On average, 17% of people in the UK will experience an unplanned life-event every year. Most people are unprepared for this, so resort to borrowing money. You don’t have to. Having access to an emergency fund will put your finances ahead of most of the UK population.
What is an emergency fund?
An emergency fund is a stash of money you set aside to cover the financial surprises life throws your way.
Around 93% of people in the UK hold some kind of savings product, whether that’s a cash ISA, investment bonds or a bog-standard savings account. However, most people in the UK don’t have an emergency fund of more than £1,000, despite how important it can be to have one.
Neil Stewart, a Professor of Behavioural Science at Warwick Business School, who often researches the psychology behind personal financial decisions, says:
‘…it is scary how few people have a savings buffer in cash that can cover them for even a few months.’
In this post, we’re going to show you how you can save money each month, and why it could be important to keep 3-6 months of those savings in an easy-to-access emergency fund.
Why keep an emergency fund?
Have you ever had to get an unexpected car repair, lost your job, or, you know, found yourself on lockdown amid a global pandemic?
According to research conducted by the Money Advice Service:
‘…nearly three-quarters of households receive an unexpected bill every year, with a typical cost of £200–400. However, 26% of working-age adults have no savings to fall back on, and a further 29% have less than £1,000 saved.’
So, that means 55% of people in the UK could find themselves stuck for cash in an emergency. Can you justify saving even more when you’re already living on a budget? After all, unexpected emergencies don’t come along all that often, right?
According to the Money Advice Service’s 2018 evidence review:
‘17% of the UK working-age population, or 6.9 million people, experience an unplanned life event (such as job loss, bereavement or serious illness) each year.’
With a decent emergency fund, you’ll probably feel secure enough to weather any of life’s curveballs. When the inevitable happens, though, what can you do? This is where predatory lending thrives.
According to BBC News, Consumer Focus estimates that 1.2 million UK people take out a payday loan every year. With interest rates often as high as 1,300% per year, it’s easy to see how this trap can send you into a constant cycle of getting loan after loan.
According to research by the Competition & Markets Authority:
‘52% of customers said that the [payday] loan was linked to an unexpected increase in expenses or outgoings and 19% said the need was due to an unexpected decrease in income.’
Furthermore, from the same report:
‘The average number of additional loans that a customer went on to take out from the same lender within a year of the first was 3.6.’
If you take out any kind of loan, even from a reputable bank, you will have to pay interest on your repayments. These interest payments will most likely outstrip any interest you earn on your savings.
You may think you can just dip into your main savings, instead. That’s possibly a better option than taking out a loan but still not necessarily ideal. Before you decide to do this, check if your savings account provider charges penalties for early withdrawal.
Thanks to compound interest, your regular savings in something like a LISA should grow exponentially. If you plan to take money out of that, you’re just stealing from future-you.
For example, if you take money from your government-backed, Lifetime ISA, you’ll get charged 20% of your withdrawal—far more expensive than a personal loan.
Plus, we humans are creatures of habit. You don’t want to get into a routine of withdrawing your savings.
The best option might be to place your emergency fund into an easy-access savings account, which won’t charge you any penalties on withdrawal.
A good rule of thumb is to keep an emergency fund of 3 – 6 months in an easy-access savings account. But different people have different needs. Someone who’s self-employed may want more cash on hand than someone whose employer provides great sick pay.
Think about your own financial situation. If you lost your job tomorrow, how long would it take you to find another? How much money would you need to cover your expenses while searching for that job?

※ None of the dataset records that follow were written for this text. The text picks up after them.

MapMan bin: Photosynthesis > photophosphorylation > ATP synthase complex > peripheral CF1 subcomplex > subunit gamma
Species: Brassica napus
Database: MapMan bin assignment (PLAZA 5.0)
Identifier: 1.1.9.2.3
Parent terms: is a Photosynthesis > photophosphorylation > ATP synthase complex > peripheral CF1 subcomplex

Genes assigned to this bin (7):
A03p30160, A08p31510, A09p26160, C02p40140, C03p36390, C08p17280, C09p33190
HMR_10035: 1-acylglycerol-3-phosphate pool formation and breakdown | 1-acylglycerol-3P pool ⇌ 0.0004 1-acylglycerol-3P-10,13,16,19-doco + 0.0004 1-acylglycerol-3P-10,13,16-docosa + 0.0004 1-acylglycerol-3P-10-heptade + 0.0004 1-acylglycerol-3P-11,14,17-eico + 0.0004 1-acylglycerol-3P-11,14-eicosa + 0.0004 1-acylglycerol-3P-11-docose + 0.0004 1-acylglycerol-3P-11-eico + 0.0004 1-acylglycerol-3P-12,15,18,21-tetra + 0.0004 1-acylglycerol-3P-13,16,19-doco + 0.0004 1-acylglycerol-3P-13,16-docosa + 0.0004 1-acylglycerol-3P-13-docose + 0.0004 1-acylglycerol-3P-13-eicose + 0.0004 1-acylglycerol-3P-13-octade + 0.0004 1-acylglycerol-3P-15-tetra + 0.0278 1-acylglycerol-3P-4,7,10,13,16,19-doco + 0.0038 1-acylglycerol-3P-4,7,10,13,16-docosa + 0.0116 1-acylglycerol-3P-5,8,11,14,17-eico + 0.0004 1-acylglycerol-3P-5,8,11-eico + 0.0004 1-acylglycerol-3P-5-tetrade + 0.0004 1-acylglycerol-3P-6,9,12,15,18,21-tetra + 0.0004 1-acylglycerol-3P-6,9,12,15,18-tetraco + 0.0025 1-acylglycerol-3P-6,9,12,15-octa + 0.0004 1-acylglycerol-3P-6,9-octa + 0.0059 1-acylglycerol-3P-7,10,13,16,19-docosa + 0.0014 1-acylglycerol-3P-7,10,13,16-docosa + 0.0004 1-acylglycerol-3P-7-hexade + 0.0004 1-acylglycerol-3P-7-octade + 0.0004 1-acylglycerol-3P-7-tetrade + 0.0115 1-acylglycerol-3P-8,11,14,17-eico + 0.0004 1-acylglycerol-3P-8,11-eico + 0.0004 1-acylglycerol-3P-9,12,15,18,21-tetra + 0.0004 1-acylglycerol-3P-9,12,15,18-tetraco + 0.0004 1-acylglycerol-3P-9-eicose + 0.0004 1-acylglycerol-3P-9-heptade + 0.0004 1-acylglycerol-3P-9-octade + 0.0004 1-acylglycerol-3P-9-tetrade + 0.1083 1-acylglycerol-3P-arach + 0.025 1-acylglycerol-3P-cis-vac + 0.0215 1-acylglycerol-3P-dihomo-gamma + 0.0004 1-acylglycerol-3P-docosa + 0.0004 1-acylglycerol-3P-eico + 0.0029 1-acylglycerol-3P-gamma-lin + 0.0004 1-acylglycerol-3P-heneico + 0.0004 1-acylglycerol-3P-heptade + 0.0004 1-acylglycerol-3P-hexacosa + 0.0004 1-acylglycerol-3P-hexecose + 0.0004 1-acylglycerol-3P-laur + 0.1915 1-acylglycerol-3P-lin + 0.0084 1-acylglycerol-3P-linolen + 0.0133 1-acylglycerol-3P-myrist + 0.0004 1-acylglycerol-3P-nanode + 0.1545 1-acylglycerol-3P-ol + 0.222 1-acylglycerol-3P-palm + 0.0219 1-acylglycerol-3P-palmn + 0.0004 1-acylglycerol-3P-pentade + 0.1498 1-acylglycerol-3P-stea + 0.0004 1-acylglycerol-3P-tetraco + 0.0004 1-acylglycerol-3P-trico + 0.0004 1-acylglycerol-3P-tridec | cytosol | - | - | -
HMR_0555 | 0.0001 1-acylglycerol-3P-10,13,16,19-doco + 0.0001 1-acylglycerol-3P-10,13,16-docosa + 0.0001 1-acylglycerol-3P-10-heptade + 0.0001 1-acylglycerol-3P-11,14,17-eico + 0.0001 1-acylglycerol-3P-11,14-eicosa + 0.0001 1-acylglycerol-3P-11-docose + 0.0001 1-acylglycerol-3P-11-eico + 0.0001 1-acylglycerol-3P-12,15,18,21-tetra + 0.0001 1-acylglycerol-3P-13,16,19-doco + 0.0001 1-acylglycerol-3P-13,16-docosa + 0.0001 1-acylglycerol-3P-13-docose + 0.0001 1-acylglycerol-3P-13-eicose + 0.0001 1-acylglycerol-3P-13-octade + 0.0001 1-acylglycerol-3P-15-tetra + 0.0005 1-acylglycerol-3P-4,7,10,13,16,19-doco + 0.0001 1-acylglycerol-3P-4,7,10,13,16-docosa + 0.0013 1-acylglycerol-3P-5,8,11,14,17-eico + 0.0001 1-acylglycerol-3P-5,8,11-eico + 0.0001 1-acylglycerol-3P-5-tetrade + 0.0001 1-acylglycerol-3P-6,9,12,15,18,21-tetra + 0.0001 1-acylglycerol-3P-6,9,12,15,18-tetraco + 0.0028 1-acylglycerol-3P-6,9,12,15-octa + 0.0001 1-acylglycerol-3P-6,9-octa + 0.0017 1-acylglycerol-3P-7,10,13,16,19-docosa + 0.0001 1-acylglycerol-3P-7,10,13,16-docosa + 0.0286 1-acylglycerol-3P-7-hexade + 0.0001 1-acylglycerol-3P-7-octade + 0.0001 1-acylglycerol-3P-7-tetrade + 0.0001 1-acylglycerol-3P-8,11,14,17-eico + 0.0001 1-acylglycerol-3P-8,11-eico + 0.0001 1-acylglycerol-3P-9,12,15,18,21-tetra + 0.0001 1-acylglycerol-3P-9,12,15,18-tetraco + 0.0001 1-acylglycerol-3P-9-eicose + 0.0001 1-acylglycerol-3P-9-heptade + 0.0001 1-acylglycerol-3P-9-octade + 0.0001 1-acylglycerol-3P-9-tetrade + 0.0024 1-acylglycerol-3P-arach + 0.0208 1-acylglycerol-3P-cis-vac + 0.0013 1-acylglycerol-3P-dihomo-gamma + 0.0001 1-acylglycerol-3P-docosa + 0.0001 1-acylglycerol-3P-eico + 0.0048 1-acylglycerol-3P-gamma-lin + 0.0001 1-acylglycerol-3P-heneico + 0.0001 1-acylglycerol-3P-heptade + 0.0001 1-acylglycerol-3P-hexacosa + 0.0001 1-acylglycerol-3P-hexecose + 0.0001 1-acylglycerol-3P-laur + 0.0741 1-acylglycerol-3P-lin + 0.0037 1-acylglycerol-3P-linolen + 0.0096 1-acylglycerol-3P-myrist + 0.0001 1-acylglycerol-3P-nanode + 0.122 1-acylglycerol-3P-ol + 0.64 1-acylglycerol-3P-palm + 0.0001 1-acylglycerol-3P-palmn + 0.0001 1-acylglycerol-3P-pentade + 0.082 1-acylglycerol-3P-stea + 0.0001 1-acylglycerol-3P-tetraco + 0.0001 1-acylglycerol-3P-trico + 0.0001 1-acylglycerol-3P-tridec → 1-acylglycerol-3P-LD-TG1 pool (liver tissue) | cytosol | - | - | 16137923
HMR_0556 | 0.0005 1-acylglycerol-3P-10,13,16,19-doco + 0.0005 1-acylglycerol-3P-10,13,16-docosa + 0.0005 1-acylglycerol-3P-10-heptade + 0.0005 1-acylglycerol-3P-11,14,17-eico + 0.0005 1-acylglycerol-3P-11,14-eicosa + 0.0005 1-acylglycerol-3P-11-docose + 0.0005 1-acylglycerol-3P-11-eico + 0.0005 1-acylglycerol-3P-12,15,18,21-tetra + 0.0005 1-acylglycerol-3P-13,16,19-doco + 0.0005 1-acylglycerol-3P-13,16-docosa + 0.0005 1-acylglycerol-3P-13-docose + 0.0005 1-acylglycerol-3P-13-eicose + 0.0005 1-acylglycerol-3P-13-octade + 0.0005 1-acylglycerol-3P-15-tetra + 0.0252 1-acylglycerol-3P-4,7,10,13,16,19-doco + 0.0039 1-acylglycerol-3P-4,7,10,13,16-docosa + 0.0109 1-acylglycerol-3P-5,8,11,14,17-eico + 0.0005 1-acylglycerol-3P-5,8,11-eico + 0.0005 1-acylglycerol-3P-5-tetrade + 0.0005 1-acylglycerol-3P-6,9,12,15,18,21-tetra + 0.0005 1-acylglycerol-3P-6,9,12,15,18-tetraco + 0.0026 1-acylglycerol-3P-6,9,12,15-octa + 0.0005 1-acylglycerol-3P-6,9-octa + 0.0056 1-acylglycerol-3P-7,10,13,16,19-docosa + 0.0011 1-acylglycerol-3P-7,10,13,16-docosa + 0.0105 1-acylglycerol-3P-7-hexade + 0.0005 1-acylglycerol-3P-7-octade + 0.0005 1-acylglycerol-3P-7-tetrade + 0.0178 1-acylglycerol-3P-8,11,14,17-eico + 0.0005 1-acylglycerol-3P-8,11-eico + 0.0005 1-acylglycerol-3P-9,12,15,18,21-tetra + 0.0005 1-acylglycerol-3P-9,12,15,18-tetraco + 0.0005 1-acylglycerol-3P-9-eicose + 0.0005 1-acylglycerol-3P-9-heptade + 0.0005 1-acylglycerol-3P-9-octade + 0.0005 1-acylglycerol-3P-9-tetrade + 0.0709 1-acylglycerol-3P-arach + 0.0271 1-acylglycerol-3P-cis-vac + 0.0228 1-acylglycerol-3P-dihomo-gamma + 0.0005 1-acylglycerol-3P-docosa + 0.0005 1-acylglycerol-3P-eico + 0.0036 1-acylglycerol-3P-gamma-lin + 0.0005 1-acylglycerol-3P-heneico + 0.0005 1-acylglycerol-3P-heptade + 0.0005 1-acylglycerol-3P-hexacosa + 0.0005 1-acylglycerol-3P-hexecose + 0.0005 1-acylglycerol-3P-laur + 0.2479 1-acylglycerol-3P-lin + 0.0047 1-acylglycerol-3P-linolen + 0.0054 1-acylglycerol-3P-myrist + 0.0005 1-acylglycerol-3P-nanode + 0.1143 1-acylglycerol-3P-ol + 0.2781 1-acylglycerol-3P-palm + 0.0005 1-acylglycerol-3P-palmn + 0.0005 1-acylglycerol-3P-pentade + 0.1271 1-acylglycerol-3P-stea + 0.0005 1-acylglycerol-3P-tetraco + 0.0005 1-acylglycerol-3P-trico + 0.0005 1-acylglycerol-3P-tridec → 1-acylglycerol-3P-LD-PC pool (liver tissue) | cytosol | - | - | 16137924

To recap, an emergency fund can help you to:
- Avoid stress
- Avoid the debt-trap
- Feel secure
- Avoid the debt-trap (Yes, we wrote that twice)
How to build your emergency fund
The general rule of thumb for an emergency fund is to keep 3 – 6 months of expenses on hand at all times. Here we’re going to share some tips on how to save money each month, especially when you’re living on a budget.
1. Save 10%
You could send 10% of your pay to an easy-access savings account every payday. That way, you would never even notice it was gone. Depending on your income, you could try to save even more. Remember, only save what you can afford. There’s no point in saving 50% of your income, only to withdraw it all again, later.
Banking and finance apps could help you to save for an emergency fund. Have a look around for one which is right for you. Always check to see if they are FSCS insured first. You wouldn’t want to lose your money to a recession.
3. Make a budget
Setting a budget is one of the most important actions you can take, in general. How can you know how much you could save if you don’t know how much you’re spending? You may even find some subscriptions or memberships you never use, which you could cancel and funnel into your emergency pot instead.
- Consider keeping 3 – 6 months of expenses available, in preparation for an emergency.
- On average, 17% of people in the UK will experience an unplanned life-event every year.
- Never take out a payday loan.
- Keep track of your budget to help you save more money.